Stefen Robinson: Music was always playing in my house as a kid. My mom was into Motown, so some of my earliest memories of falling in love with music have to do with the Temptations and Tops, Marvin Gaye, Aretha Franklin, Smokey Robinson, stuff like that. As Scott said, I too was always interested in sound, not just music. I started exploring making my own albums on a Tascam four-track recorder when I was in 8th or 9th grade. That was it. I’ve been doing the same thing, only now with a laptop, ever since. In 9th grade my musical world really exploded: I began a love affair with Fugazi, Coltrane and Dolphy, Phish, Ravi Shankar, Miles Davis, Ornette Coleman, Radiohead (that was probably 8th grade), et cetera. And then right around my senior year of high school I first heard Jim O’Rourke and his breadth of work really blew my mind. He confirmed my belief that I didn’t need to stick with any one thing. I could play mandolin in a bluegrass band, I could produce hip hop, I could make free improvised bass clarinet records, I could make sounds in any way that moved me. I’ve been seeking ways of making moving sounds most of my life.

Ryan Scott Mattingly in place basement | Photo by Steve Poulton

“I want to create a vague, amorphous multiverse of sounds”

Stefen, what’s the idea behind the Yea Big project?

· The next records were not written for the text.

Organism: Gallus gallus
Source: Gene Ontology annotations
Aspect: biological process
Evidence codes: IBA biological aspect of ancestor; IEA electronic annotation

Genes annotated directly: involved in, IEA (15):
- GTF2E2 (general transcription factor IIE subunit 2)
- MAZ (MYC associated zinc finger protein)
- POLR2C (RNA polymerase II subunit C)
- GTF2F2 (general transcription factor IIF subunit 2)
- TAF11 (TATA-box binding protein associated factor 11)
- GTF2H5 (general transcription factor IIH subunit 5)
- GTF2A1 (general transcription factor IIA subunit 1)
- A0A8V0ZKV7
- POLR2E (RNA polymerase II subunit E)
- POLR2L (RNA polymerase II subunit L)
- GTF2A2 (general transcription factor IIA subunit 2)
- ELOB (elongin B)
- POLR2F (RNA polymerase II subunit F)
- TAF7 (TATA-box binding protein associated factor 7)
- GTF2H1 (general transcription factor IIH subunit 1)

Genes annotated directly: involved in, IBA; IEA (6):
- CCNH (cyclin H)
- MNAT1 (MNAT1, CDK activating kinase assembly factor)
- TAF4 (TATA-box binding protein associated factor 4)
- TAF10 (TATA-box binding protein associated factor 10)
- CDK7 (cyclin dependent kinase 7)
- TAF2 (TATA-box binding protein associated factor 2)

Genes annotated directly: involved in, IBA (8):
POLR2D, POLR2I, A0A8V0XW40, TAF8, A0A8V0X772, GTF2H2, TAF4B, GTF2H3

Genes annotated directly: involved in, IEA; IBA (4):
ERCC3, GTF2A1L, GTF2E1, LOC428778

Further genes annotated to more specific terms (48):
- VPS72 (vacuolar protein sorting 72 homolog)
- ATAD2 (ATPase family, AAA domain containing 2)
- INTS2 (integrator complex subunit 2)
- INTS12 (integrator complex subunit 12)
- INTS5 (integrator complex subunit 5)
- SMARCB1 (SWI/SNF related, matrix associated, actin dependent regulator of chromatin, subfamily b, member 1)
- GLYR1 (glyoxylate reductase 1 homolog)
- APOBEC2 (apolipoprotein B mRNA editing enzyme catalytic subunit 2)
- TBP (TATA-box binding protein)
- KMT2A (lysine methyltransferase 2A)
- INTS10 (integrator complex subunit 10)
- BRD7 (bromodomain containing 7)
- PRMT3 (protein arginine methyltransferase 3)
- KDM5A (lysine (K)-specific demethylase 5A)
- SGF29 (SAGA complex associated factor 29)
- A0A8V0X885
- WBP2 (WW domain binding protein 2)
- ARID5B (AT-rich interaction domain 5B)
- VWA9 (von Willebrand factor A domain containing 9)
- INTS1 (integrator complex subunit 1)
- INTS4 (integrator complex subunit 4)
- PHF2 (PHD finger protein 2)
- EP300 (E1A binding protein p300)
- RBM14 (RNA binding motif protein 14)
- TET2 (tet methylcytosine dioxygenase 2)
- PPP2CA (protein phosphatase 2 catalytic subunit alpha)
- N6AMT1 (N-6 adenine-specific DNA methyltransferase 1 (putative))
- INTS11 (integrator complex subunit 11)
- INTS9 (integrator complex subunit 9)
- TAF9 (TATA-box binding protein associated factor 9)
- ASH2L (ASH2 like histone lysine methyltransferase complex subunit)
- INTS6 (integrator complex subunit 6)
- DR1 (down-regulator of transcription 1)
- ESR1 (estrogen receptor 1)
- RBX1 (ring-box 1)
- OGG1 (8-oxoguanine DNA glycosylase)
- INTS15 (integrator complex subunit 15)
- ATF2 (activating transcription factor 2)
- AICDA (activation induced cytidine deaminase)
- ATAD2B (ATPase family, AAA domain containing 2B)
- INTS7 (integrator complex subunit 7)
- TAF3 (TATA-box binding protein associated factor 3)
- KAT7 (lysine acetyltransferase 7)
- NOC2L (NOC2 like nucleolar associated transcriptional repressor)
- TET1 (tet methylcytosine dioxygenase 1)
- PPP2CB (protein phosphatase 2 catalytic subunit beta)
- TAF1 (TATA-box binding protein associated factor 1)
- INTS3 (integrator complex subunit 3)

GO term: transcription initiation at RNA polymerase II promoter
A transcription initiation process that takes place at a RNA polymerase II gene promoter. Messenger RNAs (mRNA) genes, as well as some non-coding RNAs, are transcribed by RNA polymerase II.
Identifier: GO:0006367
Synonyms: transcription initiation from Pol II promoter; transcription initiation from RNA polymerase II promoter
Parent terms: is a DNA-templated transcription initiation; part of transcription by RNA polymerase II
Child terms with annotated genes: transcription initiation-coupled chromatin remodeling (26); RNA polymerase II preinitiation complex assembly (13); RNA polymerase II transcription initiation surveillance (16)
eukaryotic initiation factor 4G binding
Rattus norvegicus, Gene Ontology annotations

Binding to eukaryotic initiation factor 4G, a polypeptide factor involved in the initiation of ribosome-mediated translation.

Identifier: GO:0031370
Synonyms: eIF4G binding
Parent terms: is a translation initiation factor binding
Aspect: molecular function
Evidence codes: IPI physical interaction; ISO sequence orthology

Genes annotated directly (1):
- Eif4e (eukaryotic translation initiation factor 4E): enables, IPI with Eif4g1 PMID:18952566; ISO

Stefen Robinson: “Yea Big” is a vague measurement. I’ve always resisted the notion that I needed to focus on one sort of music or another. I want to create a vague, amorphous multiverse of sounds, sometimes departing along different timelines, within which, if one is able to step back and see it in its entirety, would sonically tell a story about this fleeting existence. If people see the Yea Big moniker, they know it’s either me or me in collaboration, and they know they can expect something that is seeking. I’m always seeking. What I’m seeking is often a mystery. Haha!

Stefen, would you be willing to discuss some further words about the latest releases like ‘The Teeth Of My Thinking Machine’ and ‘An Emptiness Supreme Reimagined’?

Stefen Robinson: Well, as of this writing, I’ve released eight more projects since ‘The Teeth Of My Thinking Machine and I’m not quite sure where I’d begin. I make music somewhat obsessively, always working on multiple projects at a time. I don’t mean to be evasive, but all of my releases are somewhat different, and are best “discussed” by the sounds they produce, I think. But I’ll add, ‘The Teeth Of My Thinking Machine’ was super fun to make because I made it with a group of my students. ‘An Emptiness Supreme Reimagined’ was very special because a lot of friends recreated the original album in very exciting ways. Hopefully people will check out my other releases as well. Not everything is available everywhere, but most everything is on my Bandcamp page.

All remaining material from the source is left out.